Judge Tanya Gee remembered for her ‘bottomless well of love’
What was it about Tanya Gee that made her so special to so many people?
She claimed many superlatives, said her husband, Chris Koon, speaking at a memorial service Wednesday for the much-beloved S.C. circuit judge.
There was her unmatched intellect – “No one lost more arguments in front of Judge Gee than me,” her husband joked.
Her natural grace and elegance, the kind of beauty that was effortless.
Her devilish wit and humor.
Her sense of justice and fairness and her wisdom.
But none of those was what made Gee most special, her husband said.
“Tanya was special, I believe, for a much more simple reason,” he said. “It’s love. Tanya had a bottomless well of love inside of her. ... She loved you. She saw light and goodness in you. She saw your potential.”
Gee’s was a love that drew hundreds to her memorial at Brookland Baptist Church, among them lawyers, judges, legislators and countless who knew her and cherished her personally and professionally.
Gee died one week ago, Sept. 28, at the age of 39 after a lengthy battle with cancer.
“Tanya had an iron will. I never knew anyone with such a clear sense of right and wrong,” Koon again. “She believed in accountability. She believed in consequence. And she could be tough. She could be very tough – just ask cancer.”
The woman who loved her family, the court and playing board games with her children, Will and Sabin, was remembered for the many ways she shared her love and encouraged others to do the same.
Eulogizing her dear friend and one-time “right hand,” S.C. Supreme Court Justice Kaye Hearn spoke of a note Gee kept on her desk written by a young girl. As a young lawyer in her 20s, Gee used to stop at an elementary school on her way to work to read with the girl, Hearn said.
The note she kept read, “Ms. Tanya, you is good to me.”
“She drew us into her world and made us all better,” Hearn said. “We were all smarter, wittier, happier and more committed to our goals when she was in our midst. She brought out the best in everyone who was lucky enough to be around her.”

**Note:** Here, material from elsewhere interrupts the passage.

Boundary reactions, extracellular, both ways: uracil; urea; uridine; UTP; vitamin D2; vitamin D3; 19-hydroxytestosterone; galactosylglycerol; maltodecaose; XTP; estriol; etiocholanolone; D-ornithine; D-arginine; ADP-glucose; ADP-mannose; D-ribulose; creatinine; glucose-1,6-bisphosphate; hyodeoxycholate; L-iduronic acid; agmatine; D-glucitol; G00022; G00032; G00086; N-acetyl-D-mannosamine; orotate; pyridoxal-phosphate; xanthurenate; homovanillate; G00040; G00079; G00083; V3(NeuAc)2-Gb5Cer; n5m2masn; coproporphyrin I; coproporphyrin III; gpi_sig; dgpi_prot heparan sulfate; dem2emgacpail_prot heparan sulfate; 3-deoxy-D-glycero-D-galacto-2-nonulosonic acid; mem2emgacpail_prot heparan sulfate; m3gacpail_prot heparan sulfate; spermine; glycogen; adrenic acid; eicosanoate; arachidonate; ATP; DPA; DHA; 1,2-diacylglycerol-LD-TAG pool; dihomo-gamma-linolenate; omega-3-arachidonic acid; elaidate; Leb Glycolipid; (S)-Glycerate; glycogenin G4G7; Glycogen, Structure 4 (Glycogenin-1,6-{2[1,4-Glc], [1,4-Glc]}); palmitate; palmitolate; cerotic acid; histamine; margaric acid; lignocerate; (6Z,9Z)-octadecadienoic acid; gamma-linolenate; 2-lysolecithin pool; 1-acylglycerol-3P pool; nervonic acid; stearate; oleate; PC-LD pool; PE-LD pool; PG-CL pool; Phytanate; PS-LD pool; pentadecylic acid; retinyl-ester; stearidonic acid; (6Z,9Z,12Z,15Z,18Z,21Z)-THA; (9Z,12Z,15Z,18Z,21Z)-TPA; (6Z,9Z,12Z,15Z,18Z)-TPA; (9Z,12Z,15Z,18Z)-TTA; EPA; myristic acid; cis-vaccenic acid; cholesterol-ester pool; CTP; dGMP; dGTP; glycerone; DHAP; FAD; formaldehyde; glucose-1-phosphate; 3-keto-beta-D-galactose; lactose-6-phosphate; 3-ketolactose; uroporphyrinogen I; coproporphyrinogen I; GM2; GM1; PRPP; UDP-glucose; CDP; antitrypsin; apoA1; prothrombin; MAM00186s; chitobiose; Chenodeoxycholate; taurolithocholate; glycolithocholate; tauroursodeoxycholate; glycoursodeoxycholate; sulfochenodeoxycholate; lithocholate; ursodeoxycholate; sulfoglycolithocholate; prostaglandin A1; prostaglandin A2; prostaglandin B2; prostaglandin E3; prostaglandin F1alpha; Cyanosulfurous Acid Anion; Cyanate; 2,3-cyclic-UMP; 3-UMP; hypochlorite; nitryl-chloride; gamma-CEHC-glucuronide; gamma-carboxyethyl-hydroxychroman; ceramide pool; hepoxilin A3; 3-Hydroxy Butyryl Carnitine; 3-Hydroxydodecanoylcarnitine; 3-Hydroxydecanoylcarnitine; 3-Hydroxyhexadecenoylcarnitine; 3-Hydroxyhexadecanoylcarnitine; 3-Hydroxy-Isovaleryl Carnitine; 3-Hydroxyoctadecadienoylcarnitine; 3-Hydroxyoctadecanoyl Carnitine; 3-Hydroxy-Tetradecanoyl Carnitine; 3-Hydroxy Tetradecenoyl-7-Carnitine; 3-Hydroxy Trans7,10-Hexadecadienoyl Carnitine; 3-Hydroxy Trans5,8Tetradecadienoyl Carnitine; Decanoyl Carnitine; Sebacoyl Carnitine.
Boundary reactions, extracellular, both ways: Dodecanedioyl Carnitine; Hexadecanedioic Acid Mono-L-Carnitine Ester; Malonyl Carnitine; O-butanoylcarnitine; Succinyl Carnitine; Tiglyl Carnitine; Glutaryl Carnitine; Hexanoyl Carnitine; Adipoyl Carnitine; L-octanoylcarnitine; Suberyl Carnitine; Lauroyl Carnitine; cis-erucic acid; behenic acid; Docosanedioicacid; Isovaleryl Carnitine; Tetradecadienoyl Carnitine; trans-4-hydroxy-L-proline; carnosine; 3alpha,12alpha-dihydroxy-5beta-cholanate; Glycylsarcosine; Leucylleucine; taurodeoxycholate; FMN; ubiquinone; ubiquinol; 4-hydroxyphenylpyruvate; 3-methyl-2-oxobutyrate; 2-oxo-3-methylvalerate; 4-methyl-2-oxopentanoate; 5-methylthioadenosine; 5-oxoproline; SAH; anthranilate; 2-phospho-D-glycerate; 5-hydroxyindoleacetate; phosphocholine; L-cystathionine; dimethylglycine; ethanolamine-phosphate; sn-glycerol-3-PC; glyceraldehyde; guanidinoacetate; homocysteine; isocitrate; 4-hydroxy-2-quinolinecarboxylic acid; L-2-aminoadipate; kynurenine; PEP; quinolinate; xanthosine; 3-phospho-D-glycerate; 3-hydroxyanthranilate; 3-hydroxy-L-kynurenine; sn-glycerol-3-phosphate; argininosuccinate; O-acetylcarnitine; O-propanoylcarnitine; octadecenoylcarnitine(5); stearoylcarnitine; L-palmitoylcarnitine; 8,9-EET; 12(S)-HPETE; 15(S)-HPETE; 15-Keto-Prostaglandin F2A; 4-hydroxyphenyllactate; 3-hydroxyisobutyrate; hydracrylate; 3-(3-Hydroxy-Phenyl)Propionate Hydroxy Derivative Glucuronide; 3-Methylhistidine; 4-acetamidobutanoate; gamma-butyrobetaine; 5,6-Dihydrouracil; provitamin D3; Acetyl-Glycine; N-acetylornithine; Adipic Acid; SAM; biliverdin; (S)-2-aminobutanoate; N-acetylmethionine; 13(S)-HPODE; 5(S)-HETE; prostaglandin J2; lipoxin A4; anandamide; 5,6-EET; 11,12-EET; 14,15-EET; 9(10)-EpOME; 12(13)-EpOME; 6-oxo-prostaglandin F1alpha; N-acetyl-L-alanine; beta-hydroxy-beta-methylbutyrate; 3-O-methyldopa; 6-trans-LTB4; 15(S)-HETrE; 15-deoxy-PGD2; androsterone sulfate; 15(S)-HEPE; leukotriene B5; 14,15-DiHETE; cortisone; Dodecanedioic Acid; N-formimino-L-glutamate; methylmalonate; Hexadecanediocacid; homogentisate; Homocitrulline; hexanoyl-CoA; linoleic-carnitine; L-pipecolate; (R)-mevalonate; L-hydroxylysine; Sebacicacid; Suberic Acid; Cia-5,8, Tetradecadienoic Acid; N6,N6,N6-trimethyl-L-lysine; tetradecenoylcarnitine(5); thromboxane B2; urocanate; 10-HETE; 3-(3-Hydroxy-Phenyl)Propionate; 3-methoxytyramine; 5-aminolevulinate; D-Arabitol; N-acetyl-L-glutamate; allantoin; cis-gondoic acid; lauric acid; glycolate; L-cysteate; phenylacetate; 3-phosphoserine; (9E)-tetradecenoic acid; hippurate; benzoate; P-Cresol; P-Cresol Sulfate; normetanephrine; 16alpha-hydroxyestrone; retinal; L-Prolinylglycine; dihydrobiopterin; tetrahydrobiopterin; SM pool; L-Homocystine; F1alpha; N-acetylgalactosamine; N-acetylneuraminate.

Goodness radiated from Gee, who as a lawyer and judge fought for mothers, fathers and children, Hearn said. Gee’s recent appointment to the S.C. Court of Appeals – where she never sat before her death – was the realization of a long-held dream, and she had called her friend Hearn “busting at the seams” with happiness.
But while Gee was a “superstar” in the justice profession, she made time for the things more important than work.
Gee hoped her life would be judged by her friendship, Hearn said.
And as her hundreds of friends filed from the church, a song Gee loved by Danny Schmidt played over them:
“When I die, let them judge me by my company of friends.
Let them know me as the footprints that I left upon the sand.
Let them laugh for all the laughter.
Let them cry for laughter’s end.
But when I die, let them judge me by my company of friends.”